# [Supplied records]

Methionine Metabolism in Erythrobacter litoralis HTCC2594
Subsystem of EMBL GEMs Erythrobacter litoralis HTCC2594, a genome-scale metabolic model of Erythrobacter litoralis HTCC2594. It holds 14 reactions and 12 genes.
The model file names no subsystems; reactions are grouped by the subsystem or pathway that their identifiers have in BiGG, VMH, KEGG or MetaCyc.

reaction | equation | compartment | EC | gene rule | PMID
HSERTA: Homoserine O trans acetylase | Acetyl-CoA + L-Homoserine ⇌ CoA + O Acetyl L homoserine | cytosol | 2.3.1.31 | WP_011415197.1 or (WP_011415196.1 and WP_011415197.1) | -
METB1: Metb1 | L-Cysteine + O Acetyl L homoserine → Acetate + L-Cystathionine + H+ | cytosol | 2.5.1.48 | - | -
CYSTL: Cystathionine b-lyase | L-Cystathionine + H2O → L-Homocysteine + Ammonium + Pyruvate | cytosol | 4.4.1.8 | WP_011413348.1 | -
AHCi: Adenosylhomocysteinase | S-Adenosyl-L-homocysteine + H2O ⇌ Adenosine + L-Homocysteine | cytosol | 3.3.1.1 | WP_011413936.1 | -
METS: Methionine synthase | 5-Methyltetrahydrofolate + L-Homocysteine → H+ + L-Methionine + 5,6,7,8-Tetrahydrofolate | cytosol | 2.1.1.13 | WP_011414935.1 | -
METAT: Methionine adenosyltransferase | ATP + H2O + L-Methionine → S-Adenosyl-L-methionine + Phosphate + Diphosphate | cytosol | 2.5.1.6 | WP_011415771.1 | -
CYTOM: Cytosine 5 methyltransferase | S-Adenosyl-L-methionine + Cytosine ⇌ S-Adenosyl-L-homocysteine + H+ + 5-Methylcytosine | cytosol | 2.1.1.37 | - | -
METGL: Methionine g lyase | H2O + L-Methionine → 2-Oxobutanoate + Ammonium + Methanethiol | cytosol | 4.4.1.11 | WP_011414815.1 | -
METOX1s: Methionine oxidation (spontaneous) | Hydrogen peroxide + L-Methionine → H2O + L-Methionine Sulfoxide | cytosol | - | spontaneous | -
METSOXR1: L-methionine-S-oxide reductase | L-Methionine Sulfoxide + Reduced thioredoxin → H2O + L-Methionine + Oxidized thioredoxin | cytosol | 1.8.4.14 | WP_011415185.1 or WP_011415420.1 or WP_081432316.1 or (WP_011413943.1 and WP_081432316.1) or (WP_081432316.1 and WP_081432338.1) | -
METOX2s: Methionine oxidation 2 (spontaneous) | Hydrogen peroxide + L-Methionine → H2O + L-methionine-R-sulfoxide | cytosol | - | spontaneous | -
METSOXR2: L-methionine-R-sulfoxide reductase | L-methionine-R-sulfoxide + Reduced thioredoxin → H2O + L-Methionine + Oxidized thioredoxin | cytosol | 1.8.4.14 | WP_011415185.1 or (WP_011413943.1 and WP_011415185.1) or (WP_011415185.1 and WP_081432338.1) | -
METS_1: METS | 5-Methyltetrahydrofolate + L-Homocysteine → L-Methionine + 5,6,7,8-Tetrahydrofolate | cytosol | 2.1.1.13 | WP_011414935.1 | -
HSST: Homoserine O-succinyltransferase | L-Homoserine + Succinyl-CoA → CoA + O-Succinyl-L-homoserine | cytosol | 2.3.1.46 | - | -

# [Description of the task]
Print all of the entries exactly, leaving nothing out.

# [Written response]
Methionine Metabolism in Erythrobacter litoralis HTCC2594
Subsystem of EMBL GEMs Erythrobacter litoralis HTCC2594, a genome-scale metabolic model of Erythrobacter litoralis HTCC2594. It holds 14 reactions and 12 genes.
The model file names no subsystems; reactions are grouped by the subsystem or pathway that their identifiers have in BiGG, VMH, KEGG or MetaCyc.

reaction | equation | compartment | EC | gene rule | PMID
HSERTA: Homoserine O trans acetylase | Acetyl-CoA + L-Homoserine ⇌ CoA + O Acetyl L homoserine | cytosol | 2.3.1.31 | WP_011415197.1 or (WP_011415196.1 and WP_011415197.1) | -
METB1: Metb1 | L-Cysteine + O Acetyl L homoserine → Acetate + L-Cystathionine + H+ | cytosol | 2.5.1.48 | - | -
CYSTL: Cystathionine b-lyase | L-Cystathionine + H2O → L-Homocysteine + Ammonium + Pyruvate | cytosol | 4.4.1.8 | WP_011413348.1 | -
AHCi: Adenosylhomocysteinase | S-Adenosyl-L-homocysteine + H2O ⇌ Adenosine + L-Homocysteine | cytosol | 3.3.1.1 | WP_011413936.1 | -
METS: Methionine synthase | 5-Methyltetrahydrofolate + L-Homocysteine → H+ + L-Methionine + 5,6,7,8-Tetrahydrofolate | cytosol | 2.1.1.13 | WP_011414935.1 | -
METAT: Methionine adenosyltransferase | ATP + H2O + L-Methionine → S-Adenosyl-L-methionine + Phosphate + Diphosphate | cytosol | 2.5.1.6 | WP_011415771.1 | -
CYTOM: Cytosine 5 methyltransferase | S-Adenosyl-L-methionine + Cytosine ⇌ S-Adenosyl-L-homocysteine + H+ + 5-Methylcytosine | cytosol | 2.1.1.37 | - | -
METGL: Methionine g lyase | H2O + L-Methionine → 2-Oxobutanoate + Ammonium + Methanethiol | cytosol | 4.4.1.11 | WP_011414815.1 | -
METOX1s: Methionine oxidation (spontaneous) | Hydrogen peroxide + L-Methionine → H2O + L-Methionine Sulfoxide | cytosol | - | spontaneous | -
METSOXR1: L-methionine-S-oxide reductase | L-Methionine Sulfoxide + Reduced thioredoxin → H2O + L-Methionine + Oxidized thioredoxin | cytosol | 1.8.4.14 | WP_011415185.1 or WP_011415420.1 or WP_081432316.1 or (WP_011413943.1 and WP_081432316.1) or (WP_081432316.1 and WP_081432338.1) | -
METOX2s: Methionine oxidation 2 (spontaneous) | Hydrogen peroxide + L-Methionine → H2O + L-methionine-R-sulfoxide | cytosol | - | spontaneous | -
METSOXR2: L-methionine-R-sulfoxide reductase | L-methionine-R-sulfoxide + Reduced thioredoxin → H2O + L-Methionine + Oxidized thioredoxin | cytosol | 1.8.4.14 | WP_011415185.1 or (WP_011413943.1 and WP_011415185.1) or (WP_011415185.1 and WP_081432338.1) | -
METS_1: METS | 5-Methyltetrahydrofolate + L-Homocysteine → L-Methionine + 5,6,7,8-Tetrahydrofolate | cytosol | 2.1.1.13 | WP_011414935.1 | -
HSST: Homoserine O-succinyltransferase | L-Homoserine + Succinyl-CoA → CoA + O-Succinyl-L-homoserine | cytosol | 2.3.1.46 | - | -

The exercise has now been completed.